I also found a strip of 'Abu Hassan' tulips, a Triumph Tulip variety that the Peter Nyssen catalogue describes as 'mahogany' but which isn't quite that yet. Instead, it's a wonderful dried-blood colour with deep mustard-yellow edges. It's a rich, exotic combination and the jug full of them is now in our a very yellow lounge.
[Abu Hassan]
Regarding how we plant our bulbs, I have written about this before and the posts can be found in the Nov/Dec and April archives of different years (eg Nov 25 10, April 24 10, Dec 7 09). We plant them in deep straight trenches in a triangular patch of ground, and I used to plant in pots as well but find these don't do as well because by this time of year they need more water and sustenance than a pot of compost can provide. We re-plant each year because tulips bulbs are pretty much spent after one season; we pull them up at the end of the season or just leave them in the ground which then gets dug over when we plant fresh bulbs. There are a few exceptions: 'Ivory Floradale' comes up year after year, and species tulips repeat for several years if lest undisturbed. This year we also planted clumps of tulips in beds/borders and these look fantastic coming up amidst forget-me-nots and wallflowers and re-emerging perennials. Unlike many gardeners who leave border flowers for show, I am picking many of these, too (but leaving a few here & there for the view from the house windows). I buy all my bulbs from Peter Nyssen.

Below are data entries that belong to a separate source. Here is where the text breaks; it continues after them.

Curated chemical-gene interactions, Comparative Toxicogenomics Database
Organism: Homo sapiens

Effects on cell and tissue processes:
- the compound results in increased cell death, in K562 Cells (PMID 27099147)

Compound: cycloguanil (MeSH C026009)
Pathway figure: Autocrine insulin pathway signaling regulates actin dynamics in cell wound repair
Paper: Autocrine insulin pathway signaling regulates actin dynamics in cell wound repair. Mitsutoshi Nakamura, et al. PLoS Genet. 2020 Dec;16(12):e1009186. PMC7758051, F10

Caption: Wounding of the cell cortex leads an rush of calcium into the cytoplasm developing locales of increased calcium concentration known as microdomains. To plug the hole, elevated calcium levels initiate exocytotic programs to recruit vescles to the wound area, forming a plug while simultaneously releasing insulin-like peptide 104 (ilp4) into the perivitelline space. Ilp4 is recognized by the insulin receptor (InR) where it binds and activates the IIS pathway. Subsequent phosphorylation events downstream of InR, ultimately activate downstream effectors including the actin remodelers Chickadee and Girdin to repair and restore the cortex back to its normal state.
MNXR163977: reaction in the MetaNetX namespace

Reaction: O-(S-19-(4-hydroxyphenyl)-nonadecanoylpantetheine-4'-phosphoryl)serine residue + H(+) + AMP = a holo-[(phenol)carboxyphthiodiolenone synthase] + 19-(4-hydroxyphenyl)nonadecanoyl-5'-AMP
Mass and charge balanced.
Compounds:
- O-(S-19-(4-hydroxyphenyl)-nonadecanoylpantetheine-4'-phosphoryl)serine residue (MNXM1091426; chebi:133301), C39H65N3O10PS*2, charge -1, SMILES [*]N[C@@H](COP(=O)([O-])OCC(C)(C)[C@@H](O)C(=O)NCCC(=O)NCCSC(=O)CCCCCCCCCCCCCCCCCCC1=CC=C(O)C=C1)C([*])=O
- H(+) (MNXM1; mnx:PROTON), H, charge 1, SMILES [H+]
- AMP (MNXM728294; chebi:456215), C10H12N5O7P, charge -2, SMILES NC1=NC=NC2=C1N=CN2[C@@H]1O[C@H](COP(=O)([O-])[O-])[C@@H](O)[C@H]1O
- a holo-[(phenol)carboxyphthiodiolenone synthase] (MNXM162570; metacycM:PpsAE-PKS-Protein), C14H25N3O8PS*2, charge -1, SMILES [*]N[C@@H](COP(=O)([O-])OCC(C)(C)[C@@H](O)C(=O)NCCC(=O)NCCS)C([*])=O
- 19-(4-hydroxyphenyl)nonadecanoyl-5'-AMP (MNXM162735; chebi:91235), C35H53N5O9P, charge -1, SMILES NC1=NC=NC2=C1N=CN2[C@@H]1O[C@H](COP(=O)([O-])OC(=O)CCCCCCCCCCCCCCCCCCC2=CC=C(O)C=C2)[C@@H](O)[C@H]1O

The same reaction in each source database:
- MetaCyc RXN-18536: 19-(4-hydroxyphenyl)nonadecanoyl adenylate + a holo-[(phenol)carboxyphthiodiolenone synthase] => a 19-(4-hydroxyphenyl)-nonadecanoyl-[(phenol)carboxyphthiodiolenone synthase] + AMP + H+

The garden isn't a show garden by any stretch of the imagination; I describe it as 'shaggy' and in some places there are as many rugby, tennis, cricket, golf and football balls as plants. I don't take many photos of it as a whole, but here's one with a little more background than a mop bucket.
April 13, 2011
diminuendo
It's overcast and so much cooler this morning, that I feel I can breathe again, and not rush to pick the tulips. It's the first time I've been able to leave nearly-open tulips in the ground without worrying (such worry!) that they will go berserk in the sun outside rather than in a vase inside. So I chose just three varieties which all have short stems but interesting flowers. 'Violet Beauty' (top) has a glow-in-the-dark quality, as though it has some ultra-violet in its petals. The other two I am trying to identify from my bulb list, and I think the the pink is 'Palestrina. and the deep, fiery orange is 'Avignon'.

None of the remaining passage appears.